Both are standard offerings across major and non-major lenders in Australia, and the availability, fee structure, and access terms vary by lender and loan product.
Key Takeaways
- An offset account is a separate bank account linked to a loan. Its balance reduces the amount on which interest is calculated without changing the loan balance itself.
- A redraw facility allows borrowers to withdraw extra repayments they have made into the loan. Those extra repayments reduce the actual loan balance.
- Both produce the same interest saving for the same amount of money. The difference is in tax treatment, access speed, and fees.
- Under ATO Tax Ruling TR 2000/2, redrawn funds are treated as a new borrowing.
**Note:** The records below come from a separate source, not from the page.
Glycine, serine and threonine metabolism
- Glycine + H+ + Lipoylprotein → CO2 + S Aminomethyldihydrolipoylprotein in the cytosol. Glycine-cleavage complex (EC 1.4.4.2), encoded by WP_009794926.1 and gcvPB.

One carbon pool by folate
- 5,6,7,8-Tetrahydrofolate + S Aminomethyldihydrolipoylprotein → 5,10-Methylenetetrahydrofolate + Ammonium + Dihydrolipolprotein in the cytosol. Glycine cleavage complex (EC 2.1.2.10), encoded by gcvT or (gcvH and gcvT).

Glutathione metabolism
- 2 Reduced glutathione + Hydrogen peroxide → Oxidized glutathione + 2 H2O in the cytosol. Glutathione peridoxase (EC 1.11.1.9), encoded by ACZZZ1_RS02905.

Central Metabolism
- Myo-Inositol + NAD+ → H+ + NADH + 2-Inosose in the cytosol. Inositol 2-dehydrogenase (EC 1.1.1.18), encoded by WP_009792729.1 or WP_022544015.1.
- Acetoacetate + Succinyl-CoA → Acetoacetyl-CoA + Succinate in the cytosol. 3-oxoacid CoA-transferase (Succinyl-CoA: acetoacetate) (EC 2.8.3.5), encoded by ACZZZ1_RS16115 or (WP_009794740.1 and ACZZZ1_RS17350).

Channel-type facilitator
- Potassium [cytosol] + H+ [extracellular space] → H+ [cytosol] + Potassium [extracellular space]. Potassium transport out via proton antiport, encoded by ACZZZ1_RS20465 or ACZZZ1_RS20480 or WP_009795428.1 or WP_022544329.1 or WP_083783135.1.

Laminarine Metabolism
- 14 H2O + Laminarin (n=30 repeat units, beta -1,3 glc) → 15 Laminaribiose in the extracellular space. Laminarinase (extracellular), encoded by WP_009792889.1.

Inositol phosphate metabolism
- D-Glucose 6-phosphate → 1D-myo-Inositol 1-phosphate in the cytosol. Myo Inositol 1 phosphate synthase (EC 5.5.1.4), no gene assigned.

1 2 Propanediol Catabolism
- CoA + NAD+ + Propanal ⇌ H+ + NADH + Propanoyl-CoA in the cytosol. Methylmalonate-semialdehyde dehydrogenase (propanol) (EC 1.2.1.87), encoded by WP_009793473.1.

Inositol Metabolism
- CoA + Malonate semialdehyde + NAD+ → Acetyl-CoA + CO2 + NADH in the cytosol. Methylmalonate-semialdehyde dehydrogenase (malonic semialdehyde) (EC 1.2.1.27), encoded by WP_009793473.1.

Nicotinate and nicotinamide metabolism
- H+ + Nicotinate + 5-Phospho-alpha-D-ribose 1-diphosphate → Nicotinate D-ribonucleotide + Diphosphate in the cytosol. NAPRTase (EC 2.4.2.11), encoded by ACZZZ1_RS12400.

Other
- H+ + Ammonia ⇌ Ammonium in the cytosol. Ammomnium proton dissociation, encoded by spontaneous.

Biomass and maintenance functions
- ATP + H2O → ADP + H+ + Phosphate in the cytosol. Nucleoside-triphosphatase (ATP) (EC 3.6.4.9), encoded by rsgA or ftsH or dnaK.
- ATP + H2O → ADP + H+ + Phosphate in the cytosol. ATP maintenance requirement (EC 3.6.1.15, 3.6.1.3, 3.6.1.5), encoded by spontaneous.

Respiration
- ATP + Diphosphate → ADP + Inorganic triphosphate in the cytosol. Polyphosphate kinase, encoded by WP_009795462.1.

Putative Transporters
- H+ [extracellular space] + Phenylpropanoate [extracellular space] ⇌ H+ [cytosol] + Phenylpropanoate [cytosol]. 3-phenylpropionate transport via proton symport, reversible, encoded by ACZZZ1_RS25030.

Starch metabolism
- 399 H2O + Pullulan (n=1200 repeat units, alpha-1,4 and alph-1,6 bounds) → 400 Maltotriose in the extracellular space. Pullulane hydrolysis by alpha-1,6 pullulanase and ?, encoded by pulA.

Pyridoxine Metabolism
- 2 Hydrogen peroxide + Pyridoxamine → 2 H2O + Ammonium + 0.5 O2 + Pyridoxal in the cytosol. Pyridoxal oxidase (EC 1.4.3.5), no gene assigned.

Raffinose Metabolism
- H2O + Raffinose → D-Fructose + Melibiose in the cytosol. Raffinose hydrolyzing enzyme (EC 3.2.1.26), encoded by WP_009795740.1.

Alanine, aspartate and glutamate metabolism
- Pyruvate + L-Serine ⇌ L-Alanine + Hydroxypyruvate in the cytosol. Serine-pyruvate aminotransferase (EC 2.6.1.51), encoded by WP_009793429.1.

SUCC transport
- ATP [cytosol] + H2O [cytosol] + Succinate [extracellular space] → ADP [cytosol] + H+ [cytosol] + Phosphate [cytosol] + Succinate [cytosol]. Succinate transport via ABC system, encoded by WP_009792896.1.

Sulfur Cysteine and methionine metabolism
- 8 H+ + Sulfite + 6 Reduced ferredoxin → 3 H2O + Hydrogen sulfide + 6 Oxidized ferredoxin in the cytosol. Ferredoxin-sulfite reductase (EC 1.8.7.1), no gene assigned.

Lipopolysaccharide biosynthesis
- DTDP-L-rhamnose + NADP+ ⇌ DTDP-4-dehydro-6-deoxy-L-mannose + H+ + NADPH in the cytosol. DTDP-4-dehydrorhamnose reductase (EC 1.1.1.133), encoded by WP_009790844.1.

If those funds are used for personal purposes on an investment loan, the interest on that portion loses its tax deductibility permanently.
- Withdrawing from an offset account does not constitute a new borrowing and does not affect the loan's tax deductibility.
- The ATO is currently data-matching investment property loan redraws against tax returns through the 2025-26 income year.
- When a home with extra repayments made via redraw is converted to a rental, the deductible loan balance is the reduced figure — not the original loan amount.
- Offset accounts carry a monthly fee on most loan products; redraw facilities are typically included at no additional cost.